• _EXERCISE GOAL_
Read through the records. Copy each line that has the word "xlsx".

• _EXTRACTED MATERIAL_
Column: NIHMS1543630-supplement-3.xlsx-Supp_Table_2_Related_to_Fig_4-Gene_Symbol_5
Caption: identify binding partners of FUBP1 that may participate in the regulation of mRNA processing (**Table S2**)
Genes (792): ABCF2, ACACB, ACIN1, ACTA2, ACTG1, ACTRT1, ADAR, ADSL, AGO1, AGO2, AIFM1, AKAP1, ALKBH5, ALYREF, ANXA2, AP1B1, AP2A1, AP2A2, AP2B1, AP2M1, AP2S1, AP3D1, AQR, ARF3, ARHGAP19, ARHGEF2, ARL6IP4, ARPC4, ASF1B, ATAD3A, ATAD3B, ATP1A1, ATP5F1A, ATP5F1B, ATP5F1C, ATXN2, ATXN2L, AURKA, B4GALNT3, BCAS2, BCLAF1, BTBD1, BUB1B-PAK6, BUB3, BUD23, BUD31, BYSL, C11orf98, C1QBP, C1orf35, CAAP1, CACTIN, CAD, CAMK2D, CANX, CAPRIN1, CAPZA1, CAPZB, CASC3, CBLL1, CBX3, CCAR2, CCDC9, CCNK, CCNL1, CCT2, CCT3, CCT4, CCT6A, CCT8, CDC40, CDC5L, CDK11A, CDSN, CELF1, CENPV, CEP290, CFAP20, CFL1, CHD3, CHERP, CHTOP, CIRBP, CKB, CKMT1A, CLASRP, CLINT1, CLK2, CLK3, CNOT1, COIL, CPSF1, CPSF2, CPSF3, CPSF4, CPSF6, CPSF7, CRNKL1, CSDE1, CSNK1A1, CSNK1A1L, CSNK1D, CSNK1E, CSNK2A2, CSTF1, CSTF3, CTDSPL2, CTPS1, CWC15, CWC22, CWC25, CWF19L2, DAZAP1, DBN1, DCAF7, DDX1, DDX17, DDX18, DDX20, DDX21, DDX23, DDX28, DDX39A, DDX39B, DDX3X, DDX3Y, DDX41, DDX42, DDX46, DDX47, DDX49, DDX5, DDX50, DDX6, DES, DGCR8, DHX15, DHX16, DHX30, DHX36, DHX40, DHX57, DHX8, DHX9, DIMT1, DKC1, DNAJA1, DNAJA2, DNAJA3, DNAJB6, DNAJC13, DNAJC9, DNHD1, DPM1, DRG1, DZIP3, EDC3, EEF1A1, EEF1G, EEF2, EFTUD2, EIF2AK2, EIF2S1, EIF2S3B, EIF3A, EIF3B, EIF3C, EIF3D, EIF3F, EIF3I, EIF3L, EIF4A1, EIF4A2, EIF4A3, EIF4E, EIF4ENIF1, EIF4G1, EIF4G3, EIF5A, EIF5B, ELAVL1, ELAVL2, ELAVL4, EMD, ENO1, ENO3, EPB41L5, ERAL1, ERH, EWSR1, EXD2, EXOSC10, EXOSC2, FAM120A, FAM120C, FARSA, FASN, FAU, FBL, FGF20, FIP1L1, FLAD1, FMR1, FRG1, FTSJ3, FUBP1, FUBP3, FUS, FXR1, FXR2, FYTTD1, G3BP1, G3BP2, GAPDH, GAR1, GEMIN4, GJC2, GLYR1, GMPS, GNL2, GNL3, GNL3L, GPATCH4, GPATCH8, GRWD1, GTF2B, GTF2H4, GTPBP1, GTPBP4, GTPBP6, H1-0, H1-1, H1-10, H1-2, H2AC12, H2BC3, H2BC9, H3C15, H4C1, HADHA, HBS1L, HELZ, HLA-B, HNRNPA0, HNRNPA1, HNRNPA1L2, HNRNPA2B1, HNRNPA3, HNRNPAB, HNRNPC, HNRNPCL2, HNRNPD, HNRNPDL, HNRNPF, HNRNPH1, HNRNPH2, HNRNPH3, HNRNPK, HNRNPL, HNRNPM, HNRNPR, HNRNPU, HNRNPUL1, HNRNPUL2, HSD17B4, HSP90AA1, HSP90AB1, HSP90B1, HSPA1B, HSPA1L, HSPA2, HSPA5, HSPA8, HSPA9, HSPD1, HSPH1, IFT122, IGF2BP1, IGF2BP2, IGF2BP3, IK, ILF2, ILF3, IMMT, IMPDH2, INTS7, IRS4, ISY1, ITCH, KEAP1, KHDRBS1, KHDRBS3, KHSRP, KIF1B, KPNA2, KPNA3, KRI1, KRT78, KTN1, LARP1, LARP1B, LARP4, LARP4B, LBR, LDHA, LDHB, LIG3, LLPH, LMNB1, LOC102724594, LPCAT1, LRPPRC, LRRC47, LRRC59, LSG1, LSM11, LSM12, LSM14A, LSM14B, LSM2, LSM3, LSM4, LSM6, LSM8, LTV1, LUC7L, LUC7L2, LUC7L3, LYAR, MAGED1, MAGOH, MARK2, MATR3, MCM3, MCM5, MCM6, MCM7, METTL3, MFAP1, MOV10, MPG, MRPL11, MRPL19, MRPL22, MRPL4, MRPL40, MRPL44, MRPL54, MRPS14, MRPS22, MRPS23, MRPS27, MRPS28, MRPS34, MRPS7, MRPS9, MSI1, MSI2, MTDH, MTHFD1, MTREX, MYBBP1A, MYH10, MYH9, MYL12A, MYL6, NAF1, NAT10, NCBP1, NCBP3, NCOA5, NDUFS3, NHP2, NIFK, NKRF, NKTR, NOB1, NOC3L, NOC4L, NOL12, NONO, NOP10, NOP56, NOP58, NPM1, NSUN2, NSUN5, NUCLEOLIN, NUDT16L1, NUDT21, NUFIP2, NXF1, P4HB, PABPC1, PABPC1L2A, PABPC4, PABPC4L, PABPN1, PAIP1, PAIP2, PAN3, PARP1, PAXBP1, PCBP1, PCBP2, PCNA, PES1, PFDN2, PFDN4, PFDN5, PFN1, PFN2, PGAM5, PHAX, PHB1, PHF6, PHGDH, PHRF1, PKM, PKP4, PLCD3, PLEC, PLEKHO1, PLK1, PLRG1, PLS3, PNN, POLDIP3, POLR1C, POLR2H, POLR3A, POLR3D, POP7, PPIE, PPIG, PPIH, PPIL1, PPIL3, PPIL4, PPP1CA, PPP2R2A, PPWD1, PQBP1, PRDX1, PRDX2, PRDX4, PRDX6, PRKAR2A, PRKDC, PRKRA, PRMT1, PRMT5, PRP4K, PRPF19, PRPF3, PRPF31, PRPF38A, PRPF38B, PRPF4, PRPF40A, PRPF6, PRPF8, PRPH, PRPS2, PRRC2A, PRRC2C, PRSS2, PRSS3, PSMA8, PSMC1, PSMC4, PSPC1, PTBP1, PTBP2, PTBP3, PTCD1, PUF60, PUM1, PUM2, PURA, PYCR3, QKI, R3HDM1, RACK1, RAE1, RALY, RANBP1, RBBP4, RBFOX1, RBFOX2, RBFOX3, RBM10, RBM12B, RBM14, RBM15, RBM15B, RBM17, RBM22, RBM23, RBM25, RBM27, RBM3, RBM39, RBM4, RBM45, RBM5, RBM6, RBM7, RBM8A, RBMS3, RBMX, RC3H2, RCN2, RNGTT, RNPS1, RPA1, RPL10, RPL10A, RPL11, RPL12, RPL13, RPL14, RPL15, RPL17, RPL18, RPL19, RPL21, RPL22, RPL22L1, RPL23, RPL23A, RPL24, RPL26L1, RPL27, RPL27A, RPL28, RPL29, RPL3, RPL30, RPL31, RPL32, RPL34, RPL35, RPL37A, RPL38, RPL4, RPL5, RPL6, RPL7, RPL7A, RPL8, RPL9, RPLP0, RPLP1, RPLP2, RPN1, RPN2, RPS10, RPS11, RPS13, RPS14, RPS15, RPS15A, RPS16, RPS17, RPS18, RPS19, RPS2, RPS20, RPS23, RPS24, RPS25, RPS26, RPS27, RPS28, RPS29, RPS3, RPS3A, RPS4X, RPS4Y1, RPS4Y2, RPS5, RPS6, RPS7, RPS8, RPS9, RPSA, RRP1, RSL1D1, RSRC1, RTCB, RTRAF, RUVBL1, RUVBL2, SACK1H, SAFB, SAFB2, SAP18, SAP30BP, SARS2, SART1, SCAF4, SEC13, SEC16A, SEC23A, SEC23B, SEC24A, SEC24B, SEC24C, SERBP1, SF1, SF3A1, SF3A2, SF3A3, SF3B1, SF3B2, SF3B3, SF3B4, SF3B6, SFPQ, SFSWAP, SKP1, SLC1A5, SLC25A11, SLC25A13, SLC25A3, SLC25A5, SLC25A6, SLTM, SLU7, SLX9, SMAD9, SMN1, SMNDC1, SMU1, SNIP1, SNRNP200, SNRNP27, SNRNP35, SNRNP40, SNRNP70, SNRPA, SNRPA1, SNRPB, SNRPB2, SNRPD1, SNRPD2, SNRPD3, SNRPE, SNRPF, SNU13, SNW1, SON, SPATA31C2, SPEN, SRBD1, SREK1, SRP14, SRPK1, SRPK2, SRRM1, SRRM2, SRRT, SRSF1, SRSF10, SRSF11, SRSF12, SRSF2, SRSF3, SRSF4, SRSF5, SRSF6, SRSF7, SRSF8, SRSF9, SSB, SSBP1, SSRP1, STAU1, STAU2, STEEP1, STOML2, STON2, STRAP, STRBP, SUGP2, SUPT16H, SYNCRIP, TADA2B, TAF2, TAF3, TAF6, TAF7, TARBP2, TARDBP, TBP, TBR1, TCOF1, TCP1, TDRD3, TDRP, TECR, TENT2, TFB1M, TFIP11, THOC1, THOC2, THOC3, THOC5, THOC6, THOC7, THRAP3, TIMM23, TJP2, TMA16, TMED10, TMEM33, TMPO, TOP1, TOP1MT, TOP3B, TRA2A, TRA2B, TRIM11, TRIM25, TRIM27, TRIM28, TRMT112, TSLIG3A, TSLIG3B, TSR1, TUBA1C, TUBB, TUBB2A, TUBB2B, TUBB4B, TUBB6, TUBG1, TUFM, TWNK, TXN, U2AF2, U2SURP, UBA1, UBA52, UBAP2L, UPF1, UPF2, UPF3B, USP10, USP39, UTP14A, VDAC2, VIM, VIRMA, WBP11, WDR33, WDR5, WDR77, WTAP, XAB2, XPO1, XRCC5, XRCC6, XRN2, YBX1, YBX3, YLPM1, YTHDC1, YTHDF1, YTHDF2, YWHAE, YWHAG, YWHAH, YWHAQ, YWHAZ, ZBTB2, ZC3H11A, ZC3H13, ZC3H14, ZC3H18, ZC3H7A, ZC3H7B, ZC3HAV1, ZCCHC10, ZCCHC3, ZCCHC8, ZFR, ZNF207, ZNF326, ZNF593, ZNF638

==

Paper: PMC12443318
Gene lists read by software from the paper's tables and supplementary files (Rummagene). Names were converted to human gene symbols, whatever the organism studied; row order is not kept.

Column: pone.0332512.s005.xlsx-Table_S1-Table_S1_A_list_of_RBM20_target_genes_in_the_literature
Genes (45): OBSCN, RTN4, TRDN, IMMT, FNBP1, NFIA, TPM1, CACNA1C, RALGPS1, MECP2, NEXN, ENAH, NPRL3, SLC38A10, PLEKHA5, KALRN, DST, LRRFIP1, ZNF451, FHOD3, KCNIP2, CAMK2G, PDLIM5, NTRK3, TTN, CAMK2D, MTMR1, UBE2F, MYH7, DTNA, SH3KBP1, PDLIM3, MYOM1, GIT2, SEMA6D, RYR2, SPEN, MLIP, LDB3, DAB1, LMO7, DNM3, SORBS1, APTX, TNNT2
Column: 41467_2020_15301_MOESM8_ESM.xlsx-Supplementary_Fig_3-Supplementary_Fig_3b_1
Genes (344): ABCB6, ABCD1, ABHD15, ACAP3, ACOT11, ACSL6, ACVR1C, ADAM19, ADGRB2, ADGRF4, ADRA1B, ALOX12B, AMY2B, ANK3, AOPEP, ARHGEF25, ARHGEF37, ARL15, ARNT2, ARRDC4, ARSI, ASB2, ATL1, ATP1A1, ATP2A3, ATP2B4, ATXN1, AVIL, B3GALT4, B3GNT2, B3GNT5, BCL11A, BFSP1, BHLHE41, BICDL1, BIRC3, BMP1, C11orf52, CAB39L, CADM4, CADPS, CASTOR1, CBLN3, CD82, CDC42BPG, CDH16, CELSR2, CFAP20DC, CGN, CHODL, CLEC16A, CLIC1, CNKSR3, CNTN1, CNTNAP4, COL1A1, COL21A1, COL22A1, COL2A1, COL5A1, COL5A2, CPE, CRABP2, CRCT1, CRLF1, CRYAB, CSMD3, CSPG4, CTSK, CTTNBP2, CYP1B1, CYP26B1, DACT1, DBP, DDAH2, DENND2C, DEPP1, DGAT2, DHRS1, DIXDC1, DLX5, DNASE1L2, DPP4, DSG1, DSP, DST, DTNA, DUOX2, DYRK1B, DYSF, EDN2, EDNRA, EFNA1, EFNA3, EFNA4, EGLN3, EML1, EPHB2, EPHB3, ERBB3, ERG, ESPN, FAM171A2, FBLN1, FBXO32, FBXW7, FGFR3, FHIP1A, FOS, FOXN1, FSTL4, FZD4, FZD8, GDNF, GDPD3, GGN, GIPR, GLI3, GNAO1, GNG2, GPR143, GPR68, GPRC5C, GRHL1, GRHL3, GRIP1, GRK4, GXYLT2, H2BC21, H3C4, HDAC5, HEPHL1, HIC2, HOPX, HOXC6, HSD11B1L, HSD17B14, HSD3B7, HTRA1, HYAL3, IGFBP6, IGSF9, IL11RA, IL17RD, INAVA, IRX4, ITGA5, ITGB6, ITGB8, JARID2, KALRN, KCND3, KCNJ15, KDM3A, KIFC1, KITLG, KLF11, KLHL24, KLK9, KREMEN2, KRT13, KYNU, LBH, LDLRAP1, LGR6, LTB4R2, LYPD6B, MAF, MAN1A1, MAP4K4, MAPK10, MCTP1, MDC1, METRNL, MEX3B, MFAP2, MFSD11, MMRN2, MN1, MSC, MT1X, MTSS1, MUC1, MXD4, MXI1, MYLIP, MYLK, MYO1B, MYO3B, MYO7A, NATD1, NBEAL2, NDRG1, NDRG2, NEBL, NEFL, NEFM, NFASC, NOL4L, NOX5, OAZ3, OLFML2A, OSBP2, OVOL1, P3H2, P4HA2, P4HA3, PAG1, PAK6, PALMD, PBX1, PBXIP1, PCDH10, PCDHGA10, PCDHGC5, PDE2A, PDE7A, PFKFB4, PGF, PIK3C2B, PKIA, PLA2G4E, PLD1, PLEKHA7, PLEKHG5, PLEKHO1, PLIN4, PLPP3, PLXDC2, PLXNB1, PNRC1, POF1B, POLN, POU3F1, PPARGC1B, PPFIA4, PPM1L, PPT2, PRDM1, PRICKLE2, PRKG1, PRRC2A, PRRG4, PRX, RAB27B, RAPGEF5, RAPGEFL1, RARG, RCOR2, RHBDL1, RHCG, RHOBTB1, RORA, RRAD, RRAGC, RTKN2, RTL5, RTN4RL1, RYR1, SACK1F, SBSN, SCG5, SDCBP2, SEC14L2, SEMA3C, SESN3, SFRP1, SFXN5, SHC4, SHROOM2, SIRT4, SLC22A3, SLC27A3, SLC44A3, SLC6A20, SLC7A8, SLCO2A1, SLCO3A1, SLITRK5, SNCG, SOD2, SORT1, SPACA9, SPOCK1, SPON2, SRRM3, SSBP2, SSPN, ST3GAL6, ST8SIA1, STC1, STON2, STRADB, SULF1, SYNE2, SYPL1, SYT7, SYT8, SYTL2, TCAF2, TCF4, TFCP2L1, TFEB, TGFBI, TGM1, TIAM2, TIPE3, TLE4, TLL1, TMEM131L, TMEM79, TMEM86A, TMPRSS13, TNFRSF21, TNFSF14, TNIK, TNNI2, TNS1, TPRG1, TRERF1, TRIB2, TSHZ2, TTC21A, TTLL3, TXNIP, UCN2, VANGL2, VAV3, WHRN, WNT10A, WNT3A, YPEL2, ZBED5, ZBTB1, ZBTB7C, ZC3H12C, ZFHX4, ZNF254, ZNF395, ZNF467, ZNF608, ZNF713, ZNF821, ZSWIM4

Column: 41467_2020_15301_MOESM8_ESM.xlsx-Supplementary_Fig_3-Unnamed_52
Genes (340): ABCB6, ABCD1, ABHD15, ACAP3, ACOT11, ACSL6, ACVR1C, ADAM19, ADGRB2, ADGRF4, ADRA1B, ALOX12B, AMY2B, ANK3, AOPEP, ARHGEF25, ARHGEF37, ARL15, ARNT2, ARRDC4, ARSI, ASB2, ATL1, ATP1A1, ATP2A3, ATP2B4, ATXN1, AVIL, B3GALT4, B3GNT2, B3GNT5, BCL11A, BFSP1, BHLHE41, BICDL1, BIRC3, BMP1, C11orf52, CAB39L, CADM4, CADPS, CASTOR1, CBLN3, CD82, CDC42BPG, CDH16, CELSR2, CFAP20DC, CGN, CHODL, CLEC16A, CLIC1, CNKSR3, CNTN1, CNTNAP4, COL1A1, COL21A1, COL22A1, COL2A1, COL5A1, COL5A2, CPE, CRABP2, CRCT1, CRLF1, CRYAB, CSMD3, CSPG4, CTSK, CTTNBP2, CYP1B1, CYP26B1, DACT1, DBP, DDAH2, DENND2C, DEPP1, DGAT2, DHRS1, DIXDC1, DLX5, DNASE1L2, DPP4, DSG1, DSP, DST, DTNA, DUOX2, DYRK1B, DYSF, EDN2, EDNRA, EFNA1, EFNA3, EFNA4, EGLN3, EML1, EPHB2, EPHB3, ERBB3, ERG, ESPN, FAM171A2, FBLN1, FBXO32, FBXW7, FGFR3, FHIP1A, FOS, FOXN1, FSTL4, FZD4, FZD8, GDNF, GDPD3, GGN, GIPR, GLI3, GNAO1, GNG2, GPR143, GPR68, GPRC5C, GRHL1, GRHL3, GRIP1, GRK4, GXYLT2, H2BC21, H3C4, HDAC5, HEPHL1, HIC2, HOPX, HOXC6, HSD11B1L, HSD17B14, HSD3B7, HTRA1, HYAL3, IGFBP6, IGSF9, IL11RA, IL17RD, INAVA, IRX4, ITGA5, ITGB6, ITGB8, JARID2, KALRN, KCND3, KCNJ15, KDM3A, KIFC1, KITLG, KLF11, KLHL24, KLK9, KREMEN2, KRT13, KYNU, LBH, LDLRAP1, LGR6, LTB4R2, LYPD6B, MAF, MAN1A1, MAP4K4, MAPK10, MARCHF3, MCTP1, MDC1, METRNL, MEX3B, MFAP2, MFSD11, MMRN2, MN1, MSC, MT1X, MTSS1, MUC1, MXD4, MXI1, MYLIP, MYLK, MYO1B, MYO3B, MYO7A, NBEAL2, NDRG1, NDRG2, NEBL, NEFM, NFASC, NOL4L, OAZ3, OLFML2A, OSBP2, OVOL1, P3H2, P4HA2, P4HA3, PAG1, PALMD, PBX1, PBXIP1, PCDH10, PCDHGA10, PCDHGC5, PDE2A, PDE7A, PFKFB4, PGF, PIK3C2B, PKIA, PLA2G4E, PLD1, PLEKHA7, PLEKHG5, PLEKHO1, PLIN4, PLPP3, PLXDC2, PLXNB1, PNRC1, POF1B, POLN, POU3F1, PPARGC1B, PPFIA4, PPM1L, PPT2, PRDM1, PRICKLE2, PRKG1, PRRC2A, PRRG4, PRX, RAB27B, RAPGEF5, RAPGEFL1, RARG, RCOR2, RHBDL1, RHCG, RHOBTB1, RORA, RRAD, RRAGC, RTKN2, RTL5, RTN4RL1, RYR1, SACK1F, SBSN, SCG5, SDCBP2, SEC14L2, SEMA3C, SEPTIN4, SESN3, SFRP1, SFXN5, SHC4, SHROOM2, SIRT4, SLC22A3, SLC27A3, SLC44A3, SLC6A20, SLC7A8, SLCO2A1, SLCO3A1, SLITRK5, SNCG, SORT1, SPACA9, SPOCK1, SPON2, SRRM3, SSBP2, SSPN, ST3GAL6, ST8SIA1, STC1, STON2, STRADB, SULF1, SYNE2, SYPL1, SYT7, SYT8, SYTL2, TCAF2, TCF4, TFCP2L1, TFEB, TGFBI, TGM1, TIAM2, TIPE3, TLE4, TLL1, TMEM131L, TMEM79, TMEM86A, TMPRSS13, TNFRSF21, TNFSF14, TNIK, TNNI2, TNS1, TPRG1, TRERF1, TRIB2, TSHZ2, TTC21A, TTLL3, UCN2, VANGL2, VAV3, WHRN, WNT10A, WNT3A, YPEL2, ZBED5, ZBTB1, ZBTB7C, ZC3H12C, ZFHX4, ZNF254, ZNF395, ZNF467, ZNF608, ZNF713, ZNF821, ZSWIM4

• _TASK SOLUTION_
Column: NIHMS1543630-supplement-3.xlsx-Supp_Table_2_Related_to_Fig_4-Gene_Symbol_5
Column: pone.0332512.s005.xlsx-Table_S1-Table_S1_A_list_of_RBM20_target_genes_in_the_literature
Column: 41467_2020_15301_MOESM8_ESM.xlsx-Supplementary_Fig_3-Supplementary_Fig_3b_1
Column: 41467_2020_15301_MOESM8_ESM.xlsx-Supplementary_Fig_3-Unnamed_52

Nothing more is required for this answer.